[Data items]
15540. r_KLMA_20833_peptide_translation
   1073 ATP + 2146 H2O + 1073 GTP + 45 Val-tRNA(Val) + 37 Ile-tRNA(Ile) + 59 Leu-tRNA(Leu) + 11 Trp-tRNA(Trp) + 18 Met-tRNA(Met) + 10 Cys-tRNA(Cys) + 10 His-tRNA(His) + 18 Tyr-tRNA(Tyr) + 45 Ala-tRNA(Ala) + 16 Asn-tRNA(Asn) + 10 Gln-tRNA(Gln) + 33 Gly-tRNA(Gly) + 21 Lys-tRNA(Lys) + 31 Phe-tRNA(Phe) + 18 Pro-tRNA(Pro) + 68 Ser-tRNA(Ser) + 32 Thr-tRNA(Thr) + 14 Asp-tRNA(Asp) + 20 s_0428 + 20 s_0748 → 2146 H+ + 1073 ADP + 2146 phosphate + 1073 GDP + 45 tRNA(Val), cytoplasmic + 37 tRNA(Ile), cytoplasmic + 59 tRNA(Leu), cytoplasmic + 11 tRNA(Trp), cytoplasmic + 18 tRNA(Met), cytoplasmic + 10 tRNA(Cys), cytoplasmic + 10 tRNA(His), cytoplasmic + 18 tRNA(Tyr), cytoplasmic + 45 tRNA(Ala), cytoplasmic + 16 tRNA(Asn), cytoplasmic + 10 tRNA(Gln), cytoplasmic + 33 tRNA(Gly), cytoplasmic + 21 tRNA(Lys), cytoplasmic + 31 tRNA(Phe), cytoplasmic + 18 tRNA(Pro), cytoplasmic + 68 tRNA(Ser), cytoplasmic + 32 tRNA(Thr), cytoplasmic + 14 tRNA(Asp), cytoplasmic + KLMA 20833 peptide + 20 s_1583 + 20 s_1591  (cytoplasm)

15541. r_KLMA_20834_peptide_translation
   1109 ATP + 2218 H2O + 1109 GTP + 28 Val-tRNA(Val) + 46 Ile-tRNA(Ile) + 53 Leu-tRNA(Leu) + 4 Trp-tRNA(Trp) + 13 Met-tRNA(Met) + 7 Cys-tRNA(Cys) + 10 His-tRNA(His) + 21 Tyr-tRNA(Tyr) + 34 Ala-tRNA(Ala) + 19 Asn-tRNA(Asn) + 17 Gln-tRNA(Gln) + 39 Gly-tRNA(Gly) + 38 Lys-tRNA(Lys) + 24 Phe-tRNA(Phe) + 45 Pro-tRNA(Pro) + 40 Ser-tRNA(Ser) + 33 Thr-tRNA(Thr) + 36 Asp-tRNA(Asp) + 12 s_0428 + 35 s_0748 → 2218 H+ + 1109 ADP + 2218 phosphate + 1109 GDP + 28 tRNA(Val), cytoplasmic + 46 tRNA(Ile), cytoplasmic + 53 tRNA(Leu), cytoplasmic + 4 tRNA(Trp), cytoplasmic + 13 tRNA(Met), cytoplasmic + 7 tRNA(Cys), cytoplasmic + 10 tRNA(His), cytoplasmic + 21 tRNA(Tyr), cytoplasmic + 34 tRNA(Ala), cytoplasmic + 19 tRNA(Asn), cytoplasmic + 17 tRNA(Gln), cytoplasmic + 39 tRNA(Gly), cytoplasmic + 38 tRNA(Lys), cytoplasmic + 24 tRNA(Phe), cytoplasmic + 45 tRNA(Pro), cytoplasmic + 40 tRNA(Ser), cytoplasmic + 33 tRNA(Thr), cytoplasmic + 36 tRNA(Asp), cytoplasmic + KLMA 20834 peptide + 12 s_1583 + 35 s_1591  (cytoplasm)

15542. r_KLMA_30001_peptide_translation
   1137 ATP + 2274 H2O + 1137 GTP + 56 Val-tRNA(Val) + 41 Ile-tRNA(Ile) + 58 Leu-tRNA(Leu) + 4 Trp-tRNA(Trp) + 22 Met-tRNA(Met) + 10 Cys-tRNA(Cys) + 7 His-tRNA(His) + 21 Tyr-tRNA(Tyr) + 56 Ala-tRNA(Ala) + 20 Asn-tRNA(Asn) + 17 Gln-tRNA(Gln) + 49 Gly-tRNA(Gly) + 28 Lys-tRNA(Lys) + 39 Phe-tRNA(Phe) + 15 Pro-tRNA(Pro) + 49 Ser-tRNA(Ser) + 25 Thr-tRNA(Thr) + 13 Asp-tRNA(Asp) + 13 s_0428 + 25 s_0748 → 2274 H+ + 1137 ADP + 2274 phosphate + 1137 GDP + 56 tRNA(Val), cytoplasmic + 41 tRNA(Ile), cytoplasmic + 58 tRNA(Leu), cytoplasmic + 4 tRNA(Trp), cytoplasmic + 22 tRNA(Met), cytoplasmic + 10 tRNA(Cys), cytoplasmic + 7 tRNA(His), cytoplasmic + 21 tRNA(Tyr), cytoplasmic + 56 tRNA(Ala), cytoplasmic + 20 tRNA(Asn), cytoplasmic + 17 tRNA(Gln), cytoplasmic + 49 tRNA(Gly), cytoplasmic + 28 tRNA(Lys), cytoplasmic + 39 tRNA(Phe), cytoplasmic + 15 tRNA(Pro), cytoplasmic + 49 tRNA(Ser), cytoplasmic + 25 tRNA(Thr), cytoplasmic + 13 tRNA(Asp), cytoplasmic + KLMA 30001 peptide + 13 s_1583 + 25 s_1591  (cytoplasm)

15543. r_KLMA_30009_peptide_translation
   2053 ATP + 4106 H2O + 2053 GTP + 74 Val-tRNA(Val) + 54 Ile-tRNA(Ile) + 75 Leu-tRNA(Leu) + 19 Trp-tRNA(Trp) + 10 Met-tRNA(Met) + 7 Cys-tRNA(Cys) + 37 His-tRNA(His) + 54 Tyr-tRNA(Tyr) + 49 Ala-tRNA(Ala) + 58 Asn-tRNA(Asn) + 28 Gln-tRNA(Gln) + 68 Gly-tRNA(Gly) + 82 Lys-tRNA(Lys) + 58 Phe-tRNA(Phe) + 51 Pro-tRNA(Pro) + 62 Ser-tRNA(Ser) + 49 Thr-tRNA(Thr) + 75 Asp-tRNA(Asp) + 34 s_0428 + 82 s_0748 → 4106 H+ + 2053 ADP + 4106 phosphate + 2053 GDP + 74 tRNA(Val), cytoplasmic + 54 tRNA(Ile), cytoplasmic + 75 tRNA(Leu), cytoplasmic + 19 tRNA(Trp), cytoplasmic + 10 tRNA(Met), cytoplasmic + 7 tRNA(Cys), cytoplasmic + 37 tRNA(His), cytoplasmic + 54 tRNA(Tyr), cytoplasmic + 49 tRNA(Ala), cytoplasmic + 58 tRNA(Asn), cytoplasmic + 28 tRNA(Gln), cytoplasmic + 68 tRNA(Gly), cytoplasmic + 82 tRNA(Lys), cytoplasmic + 58 tRNA(Phe), cytoplasmic + 51 tRNA(Pro), cytoplasmic + 62 tRNA(Ser), cytoplasmic + 49 tRNA(Thr), cytoplasmic + 75 tRNA(Asp), cytoplasmic + KLMA 30009 peptide + 34 s_1583 + 82 s_1591  (cytoplasm)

- _Exercise aim_
Set down, unchanged, only those lines above that fall between the line with "15541. r_KLMA_20834_peptide_translation" and the line with "15542. r_KLMA_30001_peptide_translation", the two end lines included.

- _Expected answer_
15541. r_KLMA_20834_peptide_translation
   1109 ATP + 2218 H2O + 1109 GTP + 28 Val-tRNA(Val) + 46 Ile-tRNA(Ile) + 53 Leu-tRNA(Leu) + 4 Trp-tRNA(Trp) + 13 Met-tRNA(Met) + 7 Cys-tRNA(Cys) + 10 His-tRNA(His) + 21 Tyr-tRNA(Tyr) + 34 Ala-tRNA(Ala) + 19 Asn-tRNA(Asn) + 17 Gln-tRNA(Gln) + 39 Gly-tRNA(Gly) + 38 Lys-tRNA(Lys) + 24 Phe-tRNA(Phe) + 45 Pro-tRNA(Pro) + 40 Ser-tRNA(Ser) + 33 Thr-tRNA(Thr) + 36 Asp-tRNA(Asp) + 12 s_0428 + 35 s_0748 → 2218 H+ + 1109 ADP + 2218 phosphate + 1109 GDP + 28 tRNA(Val), cytoplasmic + 46 tRNA(Ile), cytoplasmic + 53 tRNA(Leu), cytoplasmic + 4 tRNA(Trp), cytoplasmic + 13 tRNA(Met), cytoplasmic + 7 tRNA(Cys), cytoplasmic + 10 tRNA(His), cytoplasmic + 21 tRNA(Tyr), cytoplasmic + 34 tRNA(Ala), cytoplasmic + 19 tRNA(Asn), cytoplasmic + 17 tRNA(Gln), cytoplasmic + 39 tRNA(Gly), cytoplasmic + 38 tRNA(Lys), cytoplasmic + 24 tRNA(Phe), cytoplasmic + 45 tRNA(Pro), cytoplasmic + 40 tRNA(Ser), cytoplasmic + 33 tRNA(Thr), cytoplasmic + 36 tRNA(Asp), cytoplasmic + KLMA 20834 peptide + 12 s_1583 + 35 s_1591  (cytoplasm)

15542. r_KLMA_30001_peptide_translation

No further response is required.